The idea is that given a bunch of items to generate/output all combinations of the items.

The algorithm that you should eventually discover should be O(2^n).

NovaAesa
June 11th, 2011, 03:35 PM
Do you mean O(2^n) rather than O(n^2)?

Consider a set S whose cardinality is n. Then the cardinality of P(S) is 2^n, so you would need an algorithm at least as complex as O(2^n) to produce P(S).

EDIT:

(define (power-set set)
(if (null? set) '(())
(let ((r (power-set (cdr set))))
(append r
(map (lambda (subset)
(cons (car set) subset))
r)))))

slavik
June 11th, 2011, 04:08 PM
Do you mean O(2^n) rather than O(n^2)?

Consider a set S whose cardinality is n. Then the cardinality of P(S) is 2^n, so you would need an algorithm at least as complex as O(2^n) to produce P(S).

EDIT:

(define (power-set set)
(if (null? set) '(())
(let ((r (power-set (cdr set))))
(append r
(map (lambda (subset)
(cons (car set) subset))
r)))))

fixed, thanks.

krazyd
June 11th, 2011, 05:14 PM
Non-recursive, in ruby

#!/usr/bin/ruby

def power_set set
p_set = []

(0..2**set.size-1).each do |bin_size|
subset = []
bin_size.to_s(2).split(//).reverse.each_with_index do |b,i|
subset << set[-i-1] if b == "1"
end
p_set << subset
end

p_set
end

a = [1,2,3,4]

p power_set a

Reiger
June 11th, 2011, 05:45 PM

{-
- The idea is to generate a conceptually infinite list of “tails”
- of the input list, then take as many elements from it as we know
- that the real powerset will contain.
-
- Haskells lazy evaluation will then magically solve all problems.
- The \$ to avoid a few parentheses, the let... in construct allows
- us to explicitly evaluate length x only once.
--}
powerset = (\x-> let l = length x in take (2^l) \$ iterate tail x)

Thewhistlingwind
June 11th, 2011, 09:52 PM
The idea is that given a bunch of items to generate/output all combinations of the items.

As a number, or actually output all of them? (The latter is more interesting.)

slavik
June 11th, 2011, 10:39 PM
As a number, or actually output all of them? (The latter is more interesting.)

BkkBonanza
June 11th, 2011, 10:52 PM
Are you expecting code for set of any size N, or are we able to assume some limit?
I'd like to play with enumerating sets by counting to 2^N but if more than 32 items it gets a bit messy without having BIGNUM type math handy.
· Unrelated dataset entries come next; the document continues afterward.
## Deoxyribonucleotide biosynthesis, ADP/GDP/CDP/UDP => dATP/dGTP/dCTP/dUTP (module M00053, partly present)
1) ADP <=> dADP. Reaction R02017. No gene of this genome is placed on this step.
2) dADP <=> dATP. ATP + dADP <=> ADP + dATP (R01137, EC 2.7.4.6). Catalysed by nucleoside-diphosphate kinase: ndk.
3) New starting compound: GDP <=> dGDP. Reaction R02019. No gene of this genome is placed on this step.
4) dGDP <=> dGTP. ATP + dGDP <=> ADP + dGTP (R01857, EC 2.7.4.6). Catalysed by nucleoside-diphosphate kinase: ndk.
5) New starting compound: CDP <=> dCDP. Reaction R02024. No gene of this genome is placed on this step.
6) dCDP <=> dCTP. ATP + dCDP <=> ADP + dCTP (R02326, EC 2.7.4.6). Catalysed by nucleoside-diphosphate kinase: ndk.
7) New starting compound: UDP <=> dUDP. Reaction R02018. No gene of this genome is placed on this step.
8) dUDP <=> dUTP. ATP + dUDP <=> ADP + dUTP (R02331, EC 2.7.4.6). Catalysed by nucleoside-diphosphate kinase: ndk.

## Ornithine biosynthesis, glutamate => ornithine (module M00028, partly present)
1) L-Glutamate <=> N-Acetyl-L-glutamate. Acetyl-CoA + L-Glutamate <=> CoA + N-Acetyl-L-glutamate (R00259, EC 2.3.1.1). Catalysed by amino-acid N-acetyltransferase: argA (ACSBPU_13940).
2) N-Acetyl-L-glutamate <=> N-Acetyl-L-glutamate 5-phosphate. ATP + N-Acetyl-L-glutamate <=> ADP + N-Acetyl-L-glutamate 5-phosphate (R02649, EC 2.7.2.8). Catalysed by acetylglutamate kinase: argB (ACSBPU_20865).
3) N-Acetyl-L-glutamate 5-phosphate <=> N-Acetyl-L-glutamate 5-semialdehyde. N-Acetyl-L-glutamate 5-semialdehyde + Orthophosphate + NADP+ <=> N-Acetyl-L-glutamate 5-phosphate + NADPH + H+ (R03443, EC 1.2.1.38). Catalysed by N-acetyl-gamma-glutamyl-phosphate reductase: argC (ACSBPU_03990).
4) N-Acetyl-L-glutamate 5-semialdehyde <=> N-Acetylornithine. Reaction R02283. No gene of this genome is placed on this step.
5) N-Acetylornithine <=> L-Ornithine. Reaction R00669 or R02282. No gene of this genome is placed on this step.

## Guanine ribonucleotide biosynthesis, IMP => GDP,GTP (module M00050, partly present)
1) IMP <=> Xanthosine 5'-phosphate. Reaction R01130. No gene of this genome is placed on this step.
2) Xanthosine 5'-phosphate <=> GMP. ATP + Xanthosine 5'-phosphate + Ammonia <=> AMP + Diphosphate + GMP (R01230, EC 6.3.5.2). Catalysed by GMP synthase (glutamine-hydrolysing): guaA (ACSBPU_09885). Alternatively: ATP + Xanthosine 5'-phosphate + L-Glutamine + H2O <=> AMP + Diphosphate + GMP + L-Glutamate (R01231, EC 6.3.5.2). Catalysed by GMP synthase (glutamine-hydrolysing): guaA.
3) GMP <=> GDP. Reaction R00332. No gene of this genome is placed on this step.
4) GDP <=> GTP. ATP + GDP <=> ADP + GTP (R00330, EC 2.7.4.6). Catalysed by nucleoside-diphosphate kinase: ndk.

## Pyrimidine ribonucleotide biosynthesis, UMP => UDP/UTP,CDP/CTP (module M00052, partly present)
1) UMP <=> UDP. ATP + UMP <=> ADP + UDP (R00158, EC 2.7.4.22). Catalysed by uridylate kinase: pyrH (ACSBPU_10545).
2) UDP <=> UTP. ATP + UDP <=> ADP + UTP (R00156, EC 2.7.4.6). Catalysed by nucleoside-diphosphate kinase: ndk.
3) UTP <=> CTP. Reaction R00571 or R00573. No gene of this genome is placed on this step.
4) CTP <=> CDP. ATP + CDP <=> ADP + CTP (R00570, EC 2.7.4.6). Catalysed by nucleoside-diphosphate kinase: ndk.

## Glycine cleavage system (module M00621, partly present)
1) Glycine + Lipoylprotein <=> [Protein]-S8-aminomethyldihydrolipoyllysine + CO2. Reaction R03425. No gene of this genome is placed on this step.
2) [Protein]-S8-aminomethyldihydrolipoyllysine + Tetrahydrofolate <=> Dihydrolipoylprotein + 5,10-Methylenetetrahydrofolate + Ammonia (R04125, EC 2.1.2.10). Catalysed by glycine cleavage system T protein (aminomethyltransferase): gcvT (ACSBPU_18080).
3) Dihydrolipoylprotein <=> Lipoylprotein. Dihydrolipoylprotein + NAD+ <=> Lipoylprotein + NADH + H+ (R03815, EC 1.8.1.4). Catalysed by dihydrolipoyl dehydrogenase: lpdA.
4) From the substrate of step 2: Glycine + Tetrahydrofolate <=> Ammonia + 5,10-Methylenetetrahydrofolate. Glycine + Tetrahydrofolate + NAD+ <=> 5,10-Methylenetetrahydrofolate + Ammonia + CO2 + NADH + H+ (R01221, EC 1.4.1.27). Catalysed by dihydrolipoyl dehydrogenase: lpdA; glycine cleavage system T protein (aminomethyltransferase): gcvT.

## Methionine degradation (module M00035, partly present)
1) L-Methionine <=> S-Adenosyl-L-methionine. Orthophosphate + Diphosphate + S-Adenosyl-L-methionine <=> ATP + L-Methionine + H2O (R00177, EC 2.5.1.6). Catalysed by S-adenosylmethionine synthetase: metK (ACSBPU_02850).
2) S-Adenosyl-L-methionine <=> S-Adenosyl-L-homocysteine. Reaction R04858. No gene of this genome is placed on this step.
3) S-Adenosyl-L-homocysteine <=> L-Homocysteine. S-Adenosyl-L-homocysteine + H2O <=> Adenosine + L-Homocysteine (R00192, EC 3.13.2.1). Catalysed by adenosylhomocysteinase: ahcY (ACSBPU_02860).
4) L-Serine + L-Homocysteine <=> L-Cystathionine. Reaction R01290. No gene of this genome is placed on this step.

## Further reactions
- Acetyl-[acyl-carrier protein] + Malonyl-[acyl-carrier protein] <=> Acetoacetyl-[acp]. Acetyl-[acyl-carrier protein] + Malonyl-[acyl-carrier protein] <=> Acetoacetyl-[acp] + CO2 + Acyl-carrier protein (R04355, EC 2.3.1.179). Catalysed by 3-oxoacyl-[acyl-carrier-protein] synthase II: fabF (ACSBPU_14545).
- But-2-enoyl-[acyl-carrier protein] <=> Butyryl-[acp]. Butyryl-[acp] + NAD+ <=> But-2-enoyl-[acyl-carrier protein] + NADH + H+ (R04429, EC 1.3.1.9). Catalysed by enoyl-[acyl-carrier protein] reductase I: fabI (ACSBPU_04210).
- But-2-enoyl-[acyl-carrier protein] <=> Butyryl-[acp]. Butyryl-[acp] + NADP+ <=> But-2-enoyl-[acyl-carrier protein] + NADPH + H+ (R04430, EC 1.3.1.10). Catalysed by enoyl-[acyl-carrier protein] reductase I: fabI.
- Butyryl-[acp] + Malonyl-[acyl-carrier protein] <=> 3-Oxohexanoyl-[acp]. Butyryl-[acp] + Malonyl-[acyl-carrier protein] <=> 3-Oxohexanoyl-[acp] + CO2 + Acyl-carrier protein (R04952, EC 2.3.1.179). Catalysed by 3-oxoacyl-[acyl-carrier-protein] synthase II: fabF.
- trans-Hex-2-enoyl-[acp] <=> Hexanoyl-[acp]. Hexanoyl-[acp] + NAD+ <=> trans-Hex-2-enoyl-[acp] + NADH + H+ (R04955, EC 1.3.1.9). Catalysed by enoyl-[acyl-carrier protein] reductase I: fabI.
- trans-Hex-2-enoyl-[acp] <=> Hexanoyl-[acp]. Hexanoyl-[acp] + NADP+ <=> trans-Hex-2-enoyl-[acp] + NADPH + H+ (R04956, EC 1.3.1.10). Catalysed by enoyl-[acyl-carrier protein] reductase I: fabI.
- Hexanoyl-[acp] + Malonyl-[acyl-carrier protein] <=> 3-Oxooctanoyl-[acp]. Hexanoyl-[acp] + Malonyl-[acyl-carrier protein] <=> 3-Oxooctanoyl-[acp] + CO2 + Acyl-carrier protein (R04957, EC 2.3.1.179). Catalysed by 3-oxoacyl-[acyl-carrier-protein] synthase II: fabF.
- trans-Oct-2-enoyl-[acp] <=> Octanoyl-[acp]. Octanoyl-[acp] + NAD+ <=> trans-Oct-2-enoyl-[acp] + NADH + H+ (R04958, EC 1.3.1.9). Catalysed by enoyl-[acyl-carrier protein] reductase I: fabI.
- trans-Oct-2-enoyl-[acp] <=> Octanoyl-[acp]. Octanoyl-[acp] + NADP+ <=> trans-Oct-2-enoyl-[acp] + NADPH + H+ (R04959, EC 1.3.1.10). Catalysed by enoyl-[acyl-carrier protein] reductase I: fabI.
- Octanoyl-[acp] + Malonyl-[acyl-carrier protein] <=> 3-Oxodecanoyl-[acp]. Octanoyl-[acp] + Malonyl-[acyl-carrier protein] <=> 3-Oxodecanoyl-[acp] + CO2 + Acyl-carrier protein (R04960, EC 2.3.1.179). Catalysed by 3-oxoacyl-[acyl-carrier-protein] synthase II: fabF.
- trans-Dec-2-enoyl-[acp] <=> Decanoyl-[acp]. Decanoyl-[acp] + NAD+ <=> trans-Dec-2-enoyl-[acp] + NADH + H+ (R04961, EC 1.3.1.9). Catalysed by enoyl-[acyl-carrier protein] reductase I: fabI.
- trans-Dec-2-enoyl-[acp] <=> Decanoyl-[acp]. Decanoyl-[acp] + NADP+ <=> trans-Dec-2-enoyl-[acp] + NADPH + H+ (R04962, EC 1.3.1.10). Catalysed by enoyl-[acyl-carrier protein] reductase I: fabI.
- Decanoyl-[acp] + Malonyl-[acyl-carrier protein] <=> 3-Oxododecanoyl-[acp]. Decanoyl-[acp] + Malonyl-[acyl-carrier protein] <=> 3-Oxododecanoyl-[acp] + CO2 + Acyl-carrier protein (R04963, EC 2.3.1.179). Catalysed by 3-oxoacyl-[acyl-carrier-protein] synthase II: fabF.
- trans-Dodec-2-enoyl-[acp] <=> Dodecanoyl-[acyl-carrier protein]. Dodecanoyl-[acyl-carrier protein] + NAD+ <=> trans-Dodec-2-enoyl-[acp] + NADH + H+ (R04724, EC 1.3.1.9). Catalysed by enoyl-[acyl-carrier protein] reductase I: fabI.
- trans-Dodec-2-enoyl-[acp] <=> Dodecanoyl-[acyl-carrier protein]. Dodecanoyl-[acyl-carrier protein] + NADP+ <=> trans-Dodec-2-enoyl-[acp] + NADPH + H+ (R04725, EC 1.3.1.10). Catalysed by enoyl-[acyl-carrier protein] reductase I: fabI.
- Dodecanoyl-[acyl-carrier protein] + Malonyl-[acyl-carrier protein] <=> 3-Oxotetradecanoyl-[acp]. Dodecanoyl-[acyl-carrier protein] + Malonyl-[acyl-carrier protein] <=> 3-Oxotetradecanoyl-[acp] + CO2 + Acyl-carrier protein (R04726, EC 2.3.1.179). Catalysed by 3-oxoacyl-[acyl-carrier-protein] synthase II: fabF.
- trans-Tetradec-2-enoyl-[acp] <=> Tetradecanoyl-[acp]. Tetradecanoyl-[acp] + NAD+ <=> trans-Tetradec-2-enoyl-[acp] + NADH + H+ (R04966, EC 1.3.1.9). Catalysed by enoyl-[acyl-carrier protein] reductase I: fabI.
- trans-Tetradec-2-enoyl-[acp] <=> Tetradecanoyl-[acp]. Tetradecanoyl-[acp] + NADP+ <=> trans-Tetradec-2-enoyl-[acp] + NADPH + H+ (R04967, EC 1.3.1.10). Catalysed by enoyl-[acyl-carrier protein] reductase I: fabI.
- Tetradecanoyl-[acp] + Malonyl-[acyl-carrier protein] <=> 3-Oxohexadecanoyl-[acp]. Tetradecanoyl-[acp] + Malonyl-[acyl-carrier protein] <=> 3-Oxohexadecanoyl-[acp] + CO2 + Acyl-carrier protein (R04968, EC 2.3.1.179). Catalysed by 3-oxoacyl-[acyl-carrier-protein] synthase II: fabF.
- trans-Hexadec-2-enoyl-[acp] <=> Hexadecanoyl-[acp]. Hexadecanoyl-[acp] + NAD+ <=> trans-Hexadec-2-enoyl-[acp] + NADH + H+ (R04969, EC 1.3.1.9). Catalysed by enoyl-[acyl-carrier protein] reductase I: fabI.
- trans-Hexadec-2-enoyl-[acp] <=> Hexadecanoyl-[acp]. Hexadecanoyl-[acp] + NADP+ <=> trans-Hexadec-2-enoyl-[acp] + NADPH + H+ (R04970, EC 1.3.1.10). Catalysed by enoyl-[acyl-carrier protein] reductase I: fabI.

At least that's what I initially see here.

Thewhistlingwind
June 11th, 2011, 10:57 PM

Well if it wasn't ambiguous I wouldn't be asking.

slavik
June 11th, 2011, 11:26 PM
Well if it wasn't ambiguous I wouldn't be asking.
it does say to output every combination. :)

slavik
June 11th, 2011, 11:27 PM
Are you expecting code for set of any size N, or are we able to assume some limit?
I'd like to play with enumerating sets by counting to 2^N but if more than 32 items it gets a bit messy without having BIGNUM type math handy. At least that's what I initially see here.
assume any limit you want :)

if you want to limit yourself to n^32, feel free. idea is that there is a bunch of things and you need all combinations of those items.

BkkBonanza
June 12th, 2011, 12:21 AM
Here's my first crack with shell version of Power Set...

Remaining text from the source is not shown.